Indigenous languages are in a desperate situation due to a long history of violence, residential schools, and erasure in every aspect of Canadian society.

For the first time in history — last month — MPs were able to give speeches in Indigenous languages in Parliament and be understood.

This is despite the fact Indigenous languages make up fundamental parts of Canadian identity, names and places, and provide a platform of ideas that form the nation.

Indigenous languages are in an egregious situation. To save them requires an equally egregious response.

They must be as valued as French and English.
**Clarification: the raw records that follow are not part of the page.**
# SIG-M5

Organism: Homo sapiens
Source: Harmonizome dataset Sanger Dependency Map Cancer Cell Line Proteomics
Set type: cell line
Association: gene-cell line associations by differential expression of genes across cell lines
Measurement: protein expression by mass spectrometry

cell line derived from Acute Myeloid Leukemia Tumour (Cell Model Passports, SIDM00396)

Higher abundance (98):
ABCB10 ACSF3 ACTR2 ACTR3 ADISSP ALDH16A1 ALOX5AP ARL8B ARPC1B ARPC2 ARPC3 ARPC4 ARPC5 ASAP1 ATG7 CAAP1 CAB39 CAB39L CDC23 CDC42EP4 CEBPD CSF3 CSTA CYBA CYBB
DDX39A DSP EIF4A1 ETV6 FGF2 GRN HAUS1 HEATR1 HMGN3-AS1 INSR IRF2BP2 KNTC1 LGALS9 LMO7 LOC100129924 LOC102723922 LOC105372503 LYZ MAN2B1 MAP7D3 MAPK14 MEF2D MICAL1 MICALL2 MNDA
MOB2 MTMR14 MYLK MYO5C NDC80 NDUFA9 PCYT1B PHYKPL PLS1 PNP PRKDC PRPF8 PSMD12 PSMD3 PTPN6 PUS1 PWWP2A PYCARD RAPGEF2 RASGRP2 RECQL RETN RIPK1 RNF32 RPL26
RPL3 RPL7 RPS16 RPS9 RTTN S100A8 SBNO1 SCFD2 SERPINB10 SERPINB8 SETD3 SHPK SMCHD1 STAT6 SYNE2 TJAP1 TRIM22 TYMP UBA52 VAMP8 VPS25 VPS36 XRCC5

Lower abundance (99):
- ACADSB (acyl-CoA dehydrogenase short/branched chain)
- ADD1 (adducin 1)
- AK4 (adenylate kinase 4)
- AK9 (adenylate kinase 9)
- AKAP1 (A-kinase anchoring protein 1)
- AKAP8L (A-kinase anchoring protein 8 like)
- ANPEP (alanyl aminopeptidase, membrane)
- ATAD5 (ATPase family AAA domain containing 5)
- BCAP29 (B cell receptor associated protein 29)
- BRCA1 (BRCA1 DNA repair associated)
- C15orf62 (chromosome 15 open reading frame 62)
- CALU (calumenin)
- CAST (calpastatin)
- CBLL1 (Cbl proto-oncogene like 1)
- CCDC134 (coiled-coil domain containing 134)
- CELF1 (CUGBP Elav-like family member 1)
- CMC2 (C-X9-C motif containing 2)
- COPD2
- DDX56 (DEAD-box helicase 56)
- DEGS1 (delta 4-desaturase, sphingolipid 1)
- DHRS1 (dehydrogenase/reductase 1)
- DIAPH3 (diaphanous related formin 3)
- DSTN (destrin, actin depolymerizing factor)
- EMC10 (ER membrane protein complex subunit 10)
- EMC4 (ER membrane protein complex subunit 4)
- GOLIM4 (golgi integral membrane protein 4)
- HEMK2 (HemK methyltransferase 2, ETF1 glutamine and histone H4 lysine)
- HIGD2A (HIG1 hypoxia inducible domain family member 2A)
- HNRNPC (heterogeneous nuclear ribonucleoprotein C)
- HNRNPH3 (heterogeneous nuclear ribonucleoprotein H3)
- HSP90AB2P (heat shock protein 90 alpha family class B member 2, pseudogene)
- HSPA4L (heat shock protein family A (Hsp70) member 4 like)
- ILF3 (interleukin enhancer binding factor 3)
- KIF13B (kinesin family member 13B)
- LIN7C (lin-7 cell polarity scaffold C)
- MACF1 (microtubule actin crosslinking factor 1)
- MAD2L2 (mitotic arrest deficient 2 like 2)
- MARVELD2 (MARVEL domain containing 2)
- MEF2B (myocyte enhancer factor 2B)
- MRPL30 (mitochondrial ribosomal protein L30)
- MYL6B (myosin light chain 6B)
- NFXL1 (nuclear transcription factor, X-box binding like 1)
- NPTN (neuroplastin)
- NR2C2 (nuclear receptor subfamily 2 group C member 2)
- NUDT16 (nudix hydrolase 16)
- PARVB (parvin beta)
- PGRMC1 (progesterone receptor membrane component 1)
- PGRMC2 (progesterone receptor membrane component 2)
- PPP2R5A (protein phosphatase 2 regulatory subunit B'alpha)
- PPP2R5E (protein phosphatase 2 regulatory subunit B'epsilon)
- PRKCB (protein kinase C beta)
- PROCR (protein C receptor)
- RAB18 (RAB18, member RAS oncogene family)
- RAB6A (RAB6A, member RAS oncogene family)
- RACGAP1 (Rac GTPase activating protein 1)
- RAD21 (RAD21 cohesin complex component)
- RBM4 (RNA binding motif protein 4)
- RCN1 (reticulocalbin 1)
- RCN2 (reticulocalbin 2)
- RDH13 (retinol dehydrogenase 13)
- RDX (radixin)
- RHOF (ras homolog family member F, filopodia associated)
- RMDN3 (regulator of microtubule dynamics 3)
- RPL36AP9 (ribosomal protein L36a pseudogene 9)
- RPLP1 (ribosomal protein lateral stalk subunit P1)
- S100A10 (S100 calcium binding protein A10)
- SCAMP4 (secretory carrier membrane protein 4)
- SCFD1 (sec1 family domain containing 1)
- SERPINB1 (serpin family B member 1)
- SLC12A2 (solute carrier family 12 member 2)
- SLC1A5 (solute carrier family 1 member 5)
- SMC1A (structural maintenance of chromosomes 1A)
- SMC3 (structural maintenance of chromosomes 3)
- SMIM20 (small integral membrane protein 20)
- SOX6 (SRY-box transcription factor 6)
- SPECC1 (sperm antigen with calponin homology and coiled-coil domains 1)
- SPTAN1 (spectrin alpha, non-erythrocytic 1)
- SPTBN1 (spectrin beta, non-erythrocytic 1)
- SRR (serine racemase)
- SRSF10 (serine and arginine rich splicing factor 10)
- STEAP3 (STEAP3 metalloreductase)
- STRN4 (striatin 4)
- STX5 (syntaxin 5)
- SYF2 (SYF2 pre-mRNA splicing factor)
- TADA2B (transcriptional adaptor 2B)
- TAF10 (TATA-box binding protein associated factor 10)
- TCN1 (transcobalamin 1)
- TIAL1 (TIA1 cytotoxic granule associated RNA binding protein like 1)
- TMC5 (transmembrane channel like 5)
- TMED1 (transmembrane p24 trafficking protein 1)
- TPMT (thiopurine S-methyltransferase)
- TRAPPC12 (trafficking protein particle complex subunit 12)
- TSPYL1 (TSPY like 1)
- TTC19 (tetratricopeptide repeat domain 19)
- UNC93B1 (unc-93B1 regulator of TLR signaling)
- USP47 (ubiquitin specific peptidase 47)
- VAPB (VAMP associated protein B and C)
- VDAC2 (voltage dependent anion channel 2)
- ZFPL1 (zinc finger protein like 1)

Link: https://cellmodelpassports.sanger.ac.uk/passports/SIDM00396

The Indigenous languages are the foundational languages of the land and, through them, there is no better way for Canadians to understand who they are and who they share treaties, territories, and lives with.

Yet, Indigenous languages have historically been put in a category with new immigrant languages and forced to stand in line, hoping the federal government will give them attention.

This has resulted in the occasional program here and there, mostly started by Indigenous advocates and visionary allies in school divisions, organizations, and governments.

One such example in Winnipeg is Seven Oaks School Division and its Riverbend School’s Ojibwa bilingual program (co-funded by the Assembly of First Nations).

There, students use Ojibwa at least 50 percent of the school day. They sing songs, they write stories and they talk.

They also face challenges. The biggest: whether they have funding for teachers, materials and classrooms. Every year, they have to plan, hope and lobby.

There is no stability teaching Indigenous languages in Canada, and this is embodied in the Indigenous Languages Act.

An Indigenous languages commissioner will not help one Indigenous person learn his or her language, nor help Canadians understand the importance of them.

What’s needed are firm, concrete commitments to create immersion schools, aggressive policies that empower language-revitalization efforts, and support for families to use the language. Indigenous languages need less bureaucracy, not more.

Before the inevitable “this is impossible” argument: Austria and Spain each have four official languages; South Africa has 11; India has 22. In each of those countries, regional languages are used alongside English and others in everything from government services to shopping to schools.

Policy changes are easy. Changes to attitudes are way tougher, but they come with time and persistence.

To begin this journey, let’s recognize Indigenous languages for what they are: the true, foundational, original languages of this country.

Doing this doesn’t cost anything at all. It would embody diversity — what I’m told is a Canadian value.

That’s how languages survive. That’s how languages thrive.